On Tue, Jun 1, 2021 at 8:38 AM Lawrence Crowell <[email protected]> 
wrote:

> Godel's theorems are our friend. It is even a friend in physics. With physics 
>I think it is a "sieve" that conforms physical principle to have horizon 
>conditions, whether uncertainty principles or event horizons in GR, that 
>conform physical reality to fit within the Church-Turing thesis.

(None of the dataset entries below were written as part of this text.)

# regulation of smooth muscle cell proliferation

Organism: Mus musculus
Source: Gene Ontology annotations
Aspect: biological process
Evidence codes: IDA direct assay; IEA electronic annotation; ISO sequence orthology; ISS sequence or structural similarity

Any process that modulates the frequency, rate or extent of smooth muscle cell proliferation.

Genes annotated directly (10):
- Mir145a (microRNA 145a): acts upstream of or within, ISO PMID:19816508
- Nppc (natriuretic peptide type C): involved in, IEA
- Tacr1 (tachykinin receptor 1): involved in, ISO; IEA
- Tcf7l2 (transcription factor 7 like 2, T cell specific, HMG box): involved in, ISO
- Xrcc6 (X-ray repair cross complementing 6): involved in, ISS; ISO
- Bmp2 (bone morphogenetic protein 2): involved in, IEA
- Pde1a (phosphodiesterase 1A, calmodulin-dependent): involved in, ISO; IEA
- Mir143 (microRNA 143): acts upstream of or within, ISO PMID:19816508
- Kcnn4 (potassium intermediate/small conductance calcium-activated channel, subfamily N, member 4): involved in, ISO
- Bmp4 (bone morphogenetic protein 4): acts upstream of or within, IDA (regulates smooth muscle cell proliferation) PMID:15800000 | involved in, IEA

Genes annotated directly: involved in, ISS; IEA; ISO (4):
- Ctnnb1 (catenin beta 1)
- Nr4a3 (nuclear receptor subfamily 4, group A, member 3)
- Prkdc (protein kinase, DNA activated, catalytic polypeptide)
- Xrcc5 (X-ray repair complementing 5)

Further genes annotated to more specific terms (184):
Il6, Npy5r, Esr1, Cdh13, Apod, P2ry6, Tpm1, Ndrg2, Rhoa, Hmox1, Frs2, Ccn4, Ang5, Pdgfrb, Npr3, Klf4, Tgfb3, Sf1, Npr1, Prkca, Hmgcr, Trp53, S1pr1, Mnat1, Nox1,
Hdac4, C3ar1, Irak4, Rgs5, Ang, Vip, Ndrg4, Zfp143, Notch3, Ppard, Vegfa, Foxj2, Mtor, Myb, Src, Hbegf, Mef2c, Ang2, Esr2, Pik3ca, Ang4, Gja1, Trib1, Retn, Tgfbr2,
Tert, Il13, Ilk, Vipr2, Cnn1, Gnai3, Bmpr1a, Gnai2, Cyba, Tgm2, Mef2d, Dnmt1, Ccl5, Igfbp5, Ptgis, Edn1, Map3k7, Itgb3, Ctnnbip1, S1pr2, Foxp1, Ddx39b, Ptgir, Cav1, Grk2,
Shc1, Cdkn1b, Ang6, Il18, Tafa5, Comt, Serpinf2, Agt, Adamts1, Ptk2, Jak2, Irak1, Sulf1, Gsk3b, Map3k5, Itga2, Id2, Pde4d, Stat5b, Ang3, Bmpr2, Mmp2, Ptafr, Timp3, Egr1,
Apln, Traf6, Aif1, Tnfaip3, Adipoq, Ptgs2, Mmp9, Phb1, Pten, Abcc4, Ogn, Ldlrap1, Pdgfb, Cx3cl1, Igfbp3, Poldip2, Pik3r1, Pdcd4, Il12b, Smpd3, Il15, Fgfr2, Tgfb1, Il12a, Jun,
Thbs1, Nppb, Prkg1, Drd4, Fgf9, Hdac1, Gper1, Rps6kb1, Ifng, Fgf2, Ern1, Htr1b, Akt1, Igf1, Ppargc1a, Igf1r, Ace2, Il6ra, Ereg, Hif1a, Myocd, Calcrl, Mdm2, Sod2, Cdkn1a,
Pparg, Gna12, Skp2, Ddr2, Rgcc, Rbpj, Park7, Myd88, Mfn2, Egfr, Hpgd, Orc1, Gstp2, Hes5, Camk2d, Gstp1, Nampt, Nqo2, Nos3, Flt1, Ager, Rbpms2, Pak1, Myc, Efemp2,
Pdgfd, Il10, Xbp1, Elane, Apoe, Tnf, Gna13, Tlr4, Alox12

Identifier: GO:0048660
Synonyms: regulation of SMC proliferation
Parent terms: is a regulation of cell population proliferation
Regulates: regulates smooth muscle cell proliferation
Child terms with annotated genes: positive regulation of smooth muscle cell proliferation (121); negative regulation of smooth muscle cell proliferation (73); regulation of vascular associated smooth muscle cell proliferation (77)
ENSG00000284672, SETD2, ENSG00000227398, CSPG5, AC134772.1, PFKFB4, UCN2, PRKAR2A, PRKAR2A-AS1, SLC25A20, P4HTM, LAMB2, ENSG00000207922, HYAL2, C3orf18, ENSG00000273356, ENSG00000235278, RBM15B, GPR62, ENSG00000280003, ENSG00000173366, PHF7, NT5DC2, APPL1, HESX1,
WDR53P1, AC119424.1, CEP15, SLC25A26, UBA3, AC134508.1, LOC124909396, PRDX5P1, LINC02047, ENSG00000272710, ENSG00000290410, ENSG00000241622, ROBO2, RNU6-386P, GPR15, DCBLD2, AC091212.1, AC078828.1, ZPLD1, AC117435.1, IFT57, RETNLB, ENSG00000289358, CD96, LOC105374042,
CD200R1L, SPICE1, ENSG00000285943, ENSG00000278072, IGSF11-AS1, IGSF11, KPNA1, LOC107984000, ADCY5, RNU6-143P, KALRN, HEG1, LOC105374312, ENSG00000284660, ENSG00000289641, ENSG00000290035, RPS15AP16, ENSG00000290241, HMCES, AC137695.3, EFCAB12, TMCC1-DT, FAM86HP, LOC100420298, PPP2R3A,
AC096992.2, RNA5SP142, ENSG00000239207, AC024933.1, COPB2, COPB2-DT, RN7SL724P, XRN1, PCOLCE2, CHST2, ENSG00000287198, HLTF, HLTF-AS1, HPS3, WWTR1-AS1, ENSG00000240477, LINC01998, AC018545.1, AC026347.1, RPL6P7, KCNAB1-AS1, ENSG00000279311, ZBBX, PRKCI, RN7SL141P,
ENSG00000224611, RNA5SP147, LINC00501, AC117465.1, LINC02015, AC084211.1, RNA5SP151, TVP23CP3, KLHL24, SENP2, ENSG00000228952, AC068295.1, FLJ42393, MIR28, TMEM207, FGF12-AS2, ENSG00000224403, LINC02048, AC233280.1, LOC107984010, ENSG00000289747, RNU7-18P, SMCO1, NRROS, ENSG00000288990,
PIGX, CEP19, ENSG00000226435, ENSG00000291192, ENSG00000290937, ZNF718, ZNF141, ENSG00000248564, PCGF3-AS1, ZFYVE28, FAM193A, HGFAC, LINC02171, EVC2, EVC, CRMP1, ENSG00000284847, MRFAP1L2, LINC02482, LINC02481, AC097382.3, AFAP1-AS1, ENSG00000271057, ENSG00000242034, LOC100129344,
LOC100422638, NKX3-2, C9orf78P2, AC073848.1, ENSG00000250039, ADGRA3, ENSG00000251516, ATP5MGP3, AC133961.1, TBC1D19, STIM2-AS1, PGCKA1, ENSG00000271278, AC095057.2, APBB2, DCAF4L1, LINC02383, AC104072.1, GABRA2, CORIN, CNGA1, TXK, OCIAD2, SPATA18, RNU6-746P,
EXOC1L, AASDH, ENSG00000269921, RPL17P19, ENSG00000285711, LOC100419046, UGT2B26P, PRR27, CXCL5, ENSG00000287037, EREG, BTC, AC110760.1, ANXA3, ENSG00000248408, KPNA2P1, SCD5, RPL6P13, ENSG00000251411, PKD2, ENSG00000289034, RPL31P24, TIGD2, ENSG00000249049, ENSG00000279013,
RPL30P6, ADH5, LOC100507053, RPL6P14, AC096577.1, ENSG00000276992, AC004069.1, SGMS2, HADH, OSTC, MCUB, AC004067.1, PLA2G12A, EGF, ENSG00000220924, UGT8, SNHG8, SNORA24, PRSS12, MYOZ2, TRPC3-AS1, BLTP1, RPL34P12, LOC124900774, LARP1B,
ENSG00000248394, JADE1, PCDH10, PCDH10-DT, RNU6-531P, MGARP, LOC100421868, RN7SL152P, AC108019.2, AC097372.1, EDNRA, DCLK2, LRBA, AC080078.1, MND1, ENSG00000251244, MIR4454, ENSG00000250027, HPF1, SCRG1, AC093849.1, AC106895.1, WWC2, WWC2-AS2, CENPU,
SLC25A4, LRP2BP, ANKRD37, CCDC110, RNU6-1055P, F11-AS1, MTNR1A, ENSG00000272297, ENSG00000250666, PLEKHG4B, SLC9A3-OT1, TERT, MTCO2P32, ENSG00000279908, ENSG00000271119, ENSG00000291055, ICE1, AC010266.2, NSUN2, AC091965.4, ANKRD33B, CTNND2, ENSG00000272057, LOC124900199, AC140168.1,
ENSG00000250118, ENSG00000253940, MTMR12, UGT3A2, OFD1P17, EGFLAM-AS1, AC114977.2, LOC124900202, NIM1K, ENSG00000249888, ENSG00000289056, RPS10P12, GZMOP, MIR449C, MTREX, DHX29, ANKRD55-AS1, MAP3K1, LOC100288510, ELOVL7, ENSG00000249183, CCDC125, ENSG00000244717, ENSG00000290556, ENSG00000248942,
LINC01333, LINC01332, GCNT4, HMGB1P35, PDE8B, LINC03195, ENSG00000205464, AC026782.2, ENSG00000248105, MIR9-2, AC074131.1, ENSG00000251356, NR2F1, FABP5P5, ENSG00000213701, RNU1-73P, LOC105379104, LOC105379109, EFNA5, ENSG00000202512, EPB41L4A-AS3, ENSG00000290027, ENSG00000243304, ENSG00000185641, AC034236.3,
ENSG00000251311, ENSG00000250891, AC025465.4, ENSG00000249112, ENSG00000242814, MEGF10, CCDC192, CSF2, UBE2B, ENSG00000273345, JADE2, AC008406.1, TIFAB-AS1, NPY6R, GFRA3, DNAJC18, AC113361.1, HBEGF, ENSG00000283155, VTRNA1-1, ENSG00000292256, PCDHA13, AC244517.12, ENSG00000277795, PCDH1,
GPR151, SCGB3A2, NDST1, SMIM3, ZNF300P1, ENSG00000253261, ENSG00000253653, ENSG00000253798, ENSG00000290601, LINC02227, ENSG00000223908, ENSG00000253772, PTTG1, MIR146A, ATP10B, AC011363.1, AC008415.1, AC008708.1, ENSG00000254192, AC011389.2, KRT18P41, ENSG00000253959, AC025752.1, ENSG00000251670, MIR4634,
OR1X1P, RAB24, PRELID1, RMND5B, ZNF879, ENSG00000250999, SQSTM1, ENSG00000253480, AL033381.3, BPHL, TUBB2A, ENSG00000288840, AL391422.2, AL391422.3, AL162718.1, DSP-AS1, ENSG00000235051, AL139807.1, AL445430.2, AL080313.1, LOC105374943, RNU6-522P, ENSG00000289863, STMND1, ENSG00000219314,
AL022726.1, NRSN1, GPLD1, ARMH2, H3C2, H2AC4, H2BC9, H3C7, BTN3A1, BTN3A3, ZNF322, AL009179.3, H3C12, ENSG00000231162, ENSG00000219262, ENSG00000224157, HLA-F-AS1, ENSG00000273340, AL645939.4, AL645939.5, HCG9, ENSG00000278104, POLR1H, POLR1HASP, ENSG00000278773,
TRIM10, RPP21, MDC1, VARS2, TCF19, CCHCR1, USP8P1, WASF5P, ENSG00000229836, ENSG00000228432, AL671883.3, MICA-AS1, LTA, ENSG00000289406, ABHD16A, ENSG00000289637, CYP21A1P, ENSG00000286974, HLA-DQA2, HLA-DQB2, LINC00336, PACSIN1, MIR7111, LHFPL5, SLC26A8,
BRPF3, ENSG00000246982, BNIP5, ENSG00000236355, KCNK16, ENSG00000230913, MRPL2, MYMX, TNFRSF21, ENSG00000164393, OPN5, PTCHD4, AL353138.1, PKHD1, MIR206, GSTA4, RN7SK, MIR5685, KILH, BEND6, ENSG00000219790, ENSG00000226803, RAB23, ENSG00000227706, AL713998.4,
AL646090.1, RPL37P15, OOEP, ENSG00000218483, FILIP1, ENSG00000217488, ENSG00000200091, HTR1B, LCA5, AL391840.3, SH3BGRL2, ELOVL4, LOC124901351, TENT5A, UBE3D, ENSG00000219951, RIPPLY2, AL139232.1, PKMP3, HTR1E, RN7SL183P, PM20D2, PM20D2-AS1, MIR4464, EPHA7,
ENSG00000289081, RPS3P5, RNU6-897P, BEND3, SOBP, ENSG00000279498, ENSG00000287044, Z95118.2, RPS19P5, SLC16A10, RNU6-960P, ENSG00000272356, ENSG00000220506, Z99289.2, LOC105377953, MARCKS, ENSG00000186743, RWDD1, ENSG00000289304, RNU6-253P, ENSG00000216809, ASF1A, MAN1A1, AL078600.1, NCOA7-AS1,
ENSG00000287731, AL583803.1, ENSG00000280155, TAAR7P, MAP7-AS1, RNA5SP219, LINC02539, ENSG00000218499, FILNC1, AL355337.1, AL023283.1, SASH1, ENSG00000236591, TAB2-AS1, RAET1L, ENSG00000217372, ENSG00000275419, LOC100421330, MIR1202, AL355297.3, LOC124901447, TULP4, LOC112267968, PACRG, PRKN,
AL031121.3, AL133538.1, AL590302.1, ENSG00000289838, KIF25, ENSG00000229921, DLL1, CYP2W1, MIR339, CHLSN, IQCE, AC024028.1, FSCN1, CYTH3, GRID2IP, ZDHHC4, LINC03016, MIOS, ENSG00000272894, CCNB2P1, DGKB, TWIST1, AC003986.3, RN7SL542P, RAPGEF5,
IL6, IL6-AS1, OSBPL3, HOXA2, HOXA5, HOXA10-AS, MIR196B, AC005013.1, TRIL, MTURN, ENSG00000223419, MINDY4, AC018637.1, ENSG00000224946, AC006960.3, RPS10P14, CDCA3P1, NME8, TRGV11, TRGV4, RN7SL496P, ENSG00000273444, LINC01449, LINC00957, ENSG00000285596,
ENSG00000290758, ZMIZ2, ENSG00000224547, LINC00525, ABCA13, ENSG00000213673, MRPS17, NIPSNAP2, ENSG00000230639, ENSG00000229064, ENSG00000289108, ENSG00000177418, POM121, STX1A, METTL27, ENSG00000242073, POM121C, TMEM120A, ENSG00000213549, ENSG00000273341, ENSG00000237620, RN7SL869P, ENSG00000279326, ENSG00000223514, PCLO,
ENSG00000278236, ABCB1, STEAP2, TVP23CP1, ENSG00000278959, RNU6-364P, ENSG00000231764, SDHAF3, ASNS, BRI3, PVRIG, AC254629.1, RN7SKP54, NAT16, DGAT2L7P, CLDN15, IFT22, MIR4285, ENSG00000290116, PRKAR2B, SLC26A4, RNA5SP237, MTND5P8, ENSG00000236580, ENSG00000226962,
CAV1, ENSG00000277583, ENSG00000275054, WNT2, ENSG00000234927, GRM8, PAX4, CALU, CCDC136, AC078846.1, ENSG00000274500, ENSG00000226045, KLF14, CHCHD3, RNU6-92P, STMP1, CREB3L2-AS1, ZC3HAV1L, AC083880.1, SLC37A3, RN7SL771P, AGK, AGK-DT, TAS2R38, MGAM2,
TRBV11-2, TRBV23-1, GSTK1, EPHA1-AS1, AC005229.4, RNY4, ZNF746, ZNF467, AC004877.1, LOC728743, GIMAP7, MIR3907, ENSG00000240132, ACTR3B, ENSG00000289146, LINC01287, CNPY1, RBM33-DT, AC009403.2, ENSG00000229365, ENSG00000289418, FBXO25, ARHGEF10, AC010941.1, LOC105377797,
ENSG00000284614, ENSG00000284606, ENSG00000284661, RN7SL178P, ERI1, MIR124-1, AC034111.2, AF131216.5, ENSG00000284610, ENSG00000290829, ENSG00000284724, LINC03019, AC106845.1, ENSG00000279271, SLC7A2-IT1, ENSG00000280453, AC124069.1, PSD3, LOC105379301, CSGALNACT1-AS1, LOC124901902, SLC39A14, LOC105379327, ENSG00000253535, MIR6876,
PBK, LOC100130612, AC108449.2, ENSG00000253182, DCTN6, DCTN6-DT, ENSG00000253204, RNU6-528P, AC084024.1, DDHD2, AC084024.4, AC087623.2, ENSG00000253570, ENSG00000289104, AC067817.1, ADAM32, AC048387.1, LOC100420534, ENSG00000254348, MCM4, PRKDC, ENSG00000279881, ENSG00000233858, LOC105375840, RPL26P26,
AC022182.1, AC022182.2, BHLHE22-AS1, ARMC1, RRS1, RRS1-DT, TCF24, PPP1R42, ENSG00000253964, ENSG00000247570, TMEM70, RNU6-1300P, HEY1, RPSAP47, RALYL, WWP1-AS1, DCAF4L2, NECAB1, RAD54B, TP53INP1, ENSG00000253105, FBXO43, ENSG00000253217, AP003472.2, AP000424.2,
ENSG00000253395, AP001330.4, MTCO2P4, DPYS, AP000428.1, KCNV1, AC027451.1, NDUFB9P3, ENSG00000245330, AC091563.1, HAS2, LOC392266, KLHL38, ANXA13, ENSG00000253841, AC104370.1, ENSG00000278324, ENSG00000271048, MIR30D, ENSG00000289741, ENSG00000280326, ARC, AP006547.1, ENSG00000291308, GPIHBP1,
ZNF696, NRBP2, MIR6847, DGAT1, TMEM276, GPT, ARHGAP39, AL358053.1, VLDLR, VLDLR-AS1, AL137071.1, ENSG00000233367, ENSG00000237137, CNTLN, PLIN2, AL391834.2, ENSG00000235108, MIR31HG, ENSG00000224854, CDKN2B, TUSC1, GARIN3P1, TEK, MOB3B, ENSG00000285103,
RIGI, ENSG00000236796, ASS1P12, NFX1, SUGT1P1, TRBV25OR9-2, ENSG00000230729, ENHO, ARID3C, LOC730098, AL162231.2, ENSG00000261215, AL357874.2, SIT1, HRCT1, ENSG00000290538, OR2AM1P, RECK, GLIPR2, LINC01627, FBXO10, ENSG00000255872, LOC124902157, LOC105376060, ENSG00000277869,
ZNG1E, TJP2, CFAP95, CFAP95-DT, ENSG00000229857, ENSG00000233457, LOC442427, FRMD3, ENSG00000235298, ISCA1, ENSG00000288903, ENSG00000232743, ENSG00000238110, S1PR3, BEND3P2, ECM2, ALOX15P2, FAM120A, MIR548AU, AL133477.2, CDC14B, CCDC180, ENSG00000271086, NR4A3, MTND3P4,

Some claim Godel proved that the human mind is more than just a Turing Machine, 
but I disagree. Godel found a way to use numbers to write a sentence that talks 
about itself, it says "I am not provable in this formal system", and the 
operations of a particular Turing Machine are analogous to a formal system; 
however a human being can look at that sentence and see that it is true even 
though the machine itself could never produce it, therefore the human mind can 
do something the Turing machine can't. However, what Godel proved is that an 
operating system powerful enough to perform arithmetic THAT IS CONSISTENT 
cannot be complete, and he says no operating system can prove its own 
consistency. But when human beings are not doing formal logic exercises but 
just living everyday lives their operating system is most certainly not 
consistent, they can have two logically contradictory opinions at the same 
time, a brief glance at politics shows it is very common. And humans can be 
absolutely positively 100% certain about something, (that is to say they have 
proven it to their own satisfaction), and still be dead wrong. Godel's 
biography illustrates this point, he refused to eat and died of starvation 
because he was absolutely positively 100% certain that his food was being 
poisoned.
So we are inconsistent Turing machines.  And even today we could easily make a 
machine that could answer any question, provided you don't mind if it sometimes 
gave an answer that was wrong or even idiotic.